Bookmarkable Pages with JSF

In many applications it is a requirement to link to pages that accept arguments via HTTP-GET parameters. Over the last few months I've been working with Seam quite a bit, where it is pretty easy to create bookmarkable pages. In fact, this use case is so common that it is discussed in the introductory chapter of Seam's documentation.

In plain JSF, you don't have the fancy features pages.xml provides. The solution lies in the managed bean facility. You configure a managed property which receives a parameter from the request:

<managed-bean>
  <managed-bean-name>entityView</managed-bean-name>
  <managed-bean-class>EntityView</managed-bean-class>
  <managed-bean-scope>request</managed-bean-scope>
  <managed-property>
    <property-name>id</property-name>
    <property-class>java.lang.Integer</property-class>
    <value>#{param.id}</value>
  </managed-property>
</managed-bean>

In this example, an id request parameter is mapped to EntityView's id property.
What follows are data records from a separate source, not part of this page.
# Neutropenia

Organism: Homo sapiens
Source: miEAA, MNDR precursor

microRNAs (550):
hsa-let-7a-1, hsa-let-7a-2, hsa-let-7a-3, hsa-let-7b, hsa-let-7c, hsa-let-7d, hsa-let-7e, hsa-let-7f-1, hsa-let-7f-2, hsa-let-7g, hsa-let-7i, hsa-mir-1-1, hsa-mir-1-2, hsa-mir-100, hsa-mir-101-1, hsa-mir-101-2, hsa-mir-103a-1, hsa-mir-103a-2, hsa-mir-103b-1, hsa-mir-103b-2, hsa-mir-105-1, hsa-mir-105-2, hsa-mir-106a, hsa-mir-106b, hsa-mir-107,
hsa-mir-10a, hsa-mir-10b, hsa-mir-1179, hsa-mir-1180, hsa-mir-1181, hsa-mir-1183, hsa-mir-1184-1, hsa-mir-1202, hsa-mir-1207, hsa-mir-122, hsa-mir-1224, hsa-mir-1227, hsa-mir-1228, hsa-mir-1229, hsa-mir-1231, hsa-mir-1233-1, hsa-mir-1233-2, hsa-mir-1234, hsa-mir-1236, hsa-mir-124-1, hsa-mir-124-2, hsa-mir-124-3, hsa-mir-1245a, hsa-mir-1245b, hsa-mir-1246,
hsa-mir-1247, hsa-mir-1249, hsa-mir-1256, hsa-mir-1258, hsa-mir-125a, hsa-mir-125b-1, hsa-mir-125b-2, hsa-mir-126, hsa-mir-1260a, hsa-mir-1266, hsa-mir-127, hsa-mir-1271, hsa-mir-1273c, hsa-mir-1275, hsa-mir-128-1, hsa-mir-128-2, hsa-mir-1285-1, hsa-mir-1285-2, hsa-mir-1286, hsa-mir-1287, hsa-mir-129-1, hsa-mir-129-2, hsa-mir-1290, hsa-mir-1293, hsa-mir-1296,
hsa-mir-1297, hsa-mir-1299, hsa-mir-1301, hsa-mir-1302-1, hsa-mir-1302-2, hsa-mir-1302-3, hsa-mir-1302-4, hsa-mir-1302-5, hsa-mir-1302-6, hsa-mir-1302-7, hsa-mir-1302-8, hsa-mir-1303, hsa-mir-1305, hsa-mir-130a, hsa-mir-130b, hsa-mir-132, hsa-mir-1322, hsa-mir-1323, hsa-mir-133a-1, hsa-mir-133a-2, hsa-mir-133b, hsa-mir-134, hsa-mir-135a-1, hsa-mir-135a-2, hsa-mir-135b,
hsa-mir-136, hsa-mir-138-1, hsa-mir-138-2, hsa-mir-139, hsa-mir-140, hsa-mir-141, hsa-mir-142, hsa-mir-143, hsa-mir-144, hsa-mir-145, hsa-mir-1469, hsa-mir-146a, hsa-mir-146b, hsa-mir-1471, hsa-mir-147a, hsa-mir-147b, hsa-mir-148a, hsa-mir-148b, hsa-mir-149, hsa-mir-150, hsa-mir-151a, hsa-mir-151b, hsa-mir-152, hsa-mir-153-1, hsa-mir-153-2,
hsa-mir-154, hsa-mir-155, hsa-mir-15a, hsa-mir-15b, hsa-mir-16-1, hsa-mir-16-2, hsa-mir-17, hsa-mir-181a-1, hsa-mir-181a-2, hsa-mir-181b-1, hsa-mir-181b-2, hsa-mir-181c, hsa-mir-181d, hsa-mir-182, hsa-mir-1827, hsa-mir-183, hsa-mir-184, hsa-mir-185, hsa-mir-186, hsa-mir-187, hsa-mir-188, hsa-mir-18a, hsa-mir-18b, hsa-mir-1909, hsa-mir-190a,
hsa-mir-190b, hsa-mir-191, hsa-mir-1915, hsa-mir-192, hsa-mir-193a, hsa-mir-193b, hsa-mir-194-1, hsa-mir-194-2, hsa-mir-195, hsa-mir-196a-1, hsa-mir-196a-2, hsa-mir-196b, hsa-mir-197, hsa-mir-1972-1, hsa-mir-198, hsa-mir-199a-1, hsa-mir-199a-2, hsa-mir-199b, hsa-mir-19a, hsa-mir-19b-1, hsa-mir-19b-2, hsa-mir-200a, hsa-mir-200b, hsa-mir-200c, hsa-mir-202,
hsa-mir-203a, hsa-mir-204, hsa-mir-205, hsa-mir-208a, hsa-mir-208b, hsa-mir-20a, hsa-mir-20b, hsa-mir-21, hsa-mir-210, hsa-mir-211, hsa-mir-2110, hsa-mir-212, hsa-mir-214, hsa-mir-215, hsa-mir-216a, hsa-mir-216b, hsa-mir-217, hsa-mir-218-1, hsa-mir-218-2, hsa-mir-22, hsa-mir-221, hsa-mir-222, hsa-mir-223, hsa-mir-224, hsa-mir-2355,
hsa-mir-23a, hsa-mir-23b, hsa-mir-24-1, hsa-mir-24-2, hsa-mir-25, hsa-mir-26a-1, hsa-mir-26a-2, hsa-mir-26b, hsa-mir-27a, hsa-mir-27b, hsa-mir-28, hsa-mir-2861, hsa-mir-296, hsa-mir-297, hsa-mir-298, hsa-mir-299, hsa-mir-29a, hsa-mir-29b-1, hsa-mir-29b-2, hsa-mir-29c, hsa-mir-300, hsa-mir-301a, hsa-mir-301b, hsa-mir-302a, hsa-mir-302b,
hsa-mir-302c, hsa-mir-302d, hsa-mir-302e, hsa-mir-302f, hsa-mir-30a, hsa-mir-30b, hsa-mir-30c-1, hsa-mir-30c-2, hsa-mir-30d, hsa-mir-30e, hsa-mir-31, hsa-mir-3130-1, hsa-mir-3130-2, hsa-mir-3148, hsa-mir-3151, hsa-mir-3163, hsa-mir-3179-1, hsa-mir-3179-2, hsa-mir-3179-3, hsa-mir-3186, hsa-mir-3196, hsa-mir-32, hsa-mir-320a, hsa-mir-320b-1, hsa-mir-320b-2,
hsa-mir-320c-1, hsa-mir-320c-2, hsa-mir-320d-1, hsa-mir-320d-2, hsa-mir-320e, hsa-mir-323a, hsa-mir-323b, hsa-mir-324, hsa-mir-325, hsa-mir-326, hsa-mir-328, hsa-mir-329-1, hsa-mir-329-2, hsa-mir-330, hsa-mir-331, hsa-mir-335, hsa-mir-337, hsa-mir-338, hsa-mir-339, hsa-mir-33a, hsa-mir-33b, hsa-mir-340, hsa-mir-342, hsa-mir-345, hsa-mir-346,
hsa-mir-34a, hsa-mir-34b, hsa-mir-34c, hsa-mir-361, hsa-mir-362, hsa-mir-363, hsa-mir-365a, hsa-mir-365b, hsa-mir-367, hsa-mir-369, hsa-mir-370, hsa-mir-371a, hsa-mir-372, hsa-mir-373, hsa-mir-374a, hsa-mir-374b, hsa-mir-375, hsa-mir-376a-1, hsa-mir-376a-2, hsa-mir-376b, hsa-mir-376c, hsa-mir-377, hsa-mir-378a, hsa-mir-378b, hsa-mir-378c,
hsa-mir-378d-1, hsa-mir-378d-2, hsa-mir-378e, hsa-mir-378f, hsa-mir-378g, hsa-mir-378h, hsa-mir-378i, hsa-mir-379, hsa-mir-381, hsa-mir-382, hsa-mir-383, hsa-mir-384, hsa-mir-3940, hsa-mir-409, hsa-mir-410, hsa-mir-411, hsa-mir-421, hsa-mir-422a, hsa-mir-423, hsa-mir-424, hsa-mir-425, hsa-mir-4257, hsa-mir-429, hsa-mir-4306, hsa-mir-431,
hsa-mir-432, hsa-mir-433, hsa-mir-448, hsa-mir-449a, hsa-mir-449b, hsa-mir-449c, hsa-mir-450a-1, hsa-mir-450a-2, hsa-mir-450b, hsa-mir-451a, hsa-mir-451b, hsa-mir-452, hsa-mir-454, hsa-mir-455, hsa-mir-483, hsa-mir-484, hsa-mir-485, hsa-mir-486-1, hsa-mir-487a, hsa-mir-487b, hsa-mir-488, hsa-mir-489, hsa-mir-490, hsa-mir-491, hsa-mir-492,
hsa-mir-493, hsa-mir-494, hsa-mir-495, hsa-mir-497, hsa-mir-498, hsa-mir-499a, hsa-mir-499b, hsa-mir-500a, hsa-mir-500b, hsa-mir-501, hsa-mir-502, hsa-mir-503, hsa-mir-504, hsa-mir-505, hsa-mir-506, hsa-mir-507, hsa-mir-508, hsa-mir-509-1, hsa-mir-509-2, hsa-mir-509-3, hsa-mir-510, hsa-mir-511, hsa-mir-512-1, hsa-mir-512-2, hsa-mir-513a-1,
hsa-mir-513a-2, hsa-mir-513b, hsa-mir-513c, hsa-mir-514a-1, hsa-mir-514a-2, hsa-mir-514a-3, hsa-mir-515-1, hsa-mir-515-2, hsa-mir-516a-1, hsa-mir-516a-2, hsa-mir-516b-1, hsa-mir-516b-2, hsa-mir-517a, hsa-mir-517c, hsa-mir-518a-1, hsa-mir-518a-2, hsa-mir-518b, hsa-mir-518c, hsa-mir-518e, hsa-mir-518f, hsa-mir-519a-1, hsa-mir-519a-2, hsa-mir-519b, hsa-mir-519c, hsa-mir-519d,
hsa-mir-519e, hsa-mir-520a, hsa-mir-520b, hsa-mir-520c, hsa-mir-520d, hsa-mir-520e, hsa-mir-520f, hsa-mir-520g, hsa-mir-520h, hsa-mir-521-1, hsa-mir-521-2, hsa-mir-522, hsa-mir-523, hsa-mir-524, hsa-mir-525, hsa-mir-526a-1, hsa-mir-526a-2, hsa-mir-526b, hsa-mir-527, hsa-mir-532, hsa-mir-539, hsa-mir-542, hsa-mir-544a, hsa-mir-544b, hsa-mir-545,
hsa-mir-548a-1, hsa-mir-548a-2, hsa-mir-548a-3, hsa-mir-548b, hsa-mir-548c, hsa-mir-548d-1, hsa-mir-548d-2, hsa-mir-550a-1, hsa-mir-550a-2, hsa-mir-550a-3, hsa-mir-550b-1, hsa-mir-550b-2, hsa-mir-551a, hsa-mir-552, hsa-mir-557, hsa-mir-561, hsa-mir-564, hsa-mir-567, hsa-mir-569, hsa-mir-570, hsa-mir-571, hsa-mir-572, hsa-mir-574, hsa-mir-575, hsa-mir-577,
hsa-mir-582, hsa-mir-583, hsa-mir-584, hsa-mir-589, hsa-mir-590, hsa-mir-591, hsa-mir-592, hsa-mir-593, hsa-mir-595, hsa-mir-596, hsa-mir-598, hsa-mir-599, hsa-mir-600, hsa-mir-601, hsa-mir-602, hsa-mir-603, hsa-mir-605, hsa-mir-608, hsa-mir-610, hsa-mir-611, hsa-mir-612, hsa-mir-614, hsa-mir-615, hsa-mir-616, hsa-mir-617,
hsa-mir-619, hsa-mir-621, hsa-mir-622, hsa-mir-624, hsa-mir-625, hsa-mir-627, hsa-mir-628, hsa-mir-629, hsa-mir-630, hsa-mir-632, hsa-mir-633, hsa-mir-635, hsa-mir-636, hsa-mir-637, hsa-mir-638, hsa-mir-640, hsa-mir-641, hsa-mir-642a, hsa-mir-642b, hsa-mir-646, hsa-mir-647, hsa-mir-648, hsa-mir-650, hsa-mir-652, hsa-mir-654,
hsa-mir-655, hsa-mir-657, hsa-mir-658, hsa-mir-659, hsa-mir-660, hsa-mir-661, hsa-mir-662, hsa-mir-663a, hsa-mir-663b, hsa-mir-664a, hsa-mir-668, hsa-mir-671, hsa-mir-675, hsa-mir-7-1, hsa-mir-7-2, hsa-mir-7-3, hsa-mir-708, hsa-mir-711, hsa-mir-718, hsa-mir-744, hsa-mir-758, hsa-mir-760, hsa-mir-765, hsa-mir-766, hsa-mir-767,
hsa-mir-769, hsa-mir-873, hsa-mir-874, hsa-mir-885, hsa-mir-9-1, hsa-mir-9-2, hsa-mir-9-3, hsa-mir-922, hsa-mir-92a-1, hsa-mir-92a-2, hsa-mir-92b, hsa-mir-93, hsa-mir-933, hsa-mir-935, hsa-mir-938, hsa-mir-941-1, hsa-mir-941-3, hsa-mir-941-4, hsa-mir-942, hsa-mir-944, hsa-mir-95, hsa-mir-96, hsa-mir-98, hsa-mir-99a, hsa-mir-99b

The EntityView class looks something like this:

class EntityView {
  private Integer id;

  public Integer getId() {
    return this.id;
  }

  public void setId(Integer id) {
    this.id = id;
  }

  public Entity getEntity() {
    // use the id attribute to load the entity
  }
}

The getEntity() retrieves the Entity object (probably from a database) and returns it to the calling JSP or Facelets page (#{entityView.entity}). The EntityView can also be used to provide wrapper code for display purposes, like turning Lists into ListDataModels.

Note that getEntity() may be called multiple times during the JSF lifecycle, so it makes sense to cache the Entity object in the EntityView. Also make sure to provide an exception handling page in case the passed in parameter is no integer.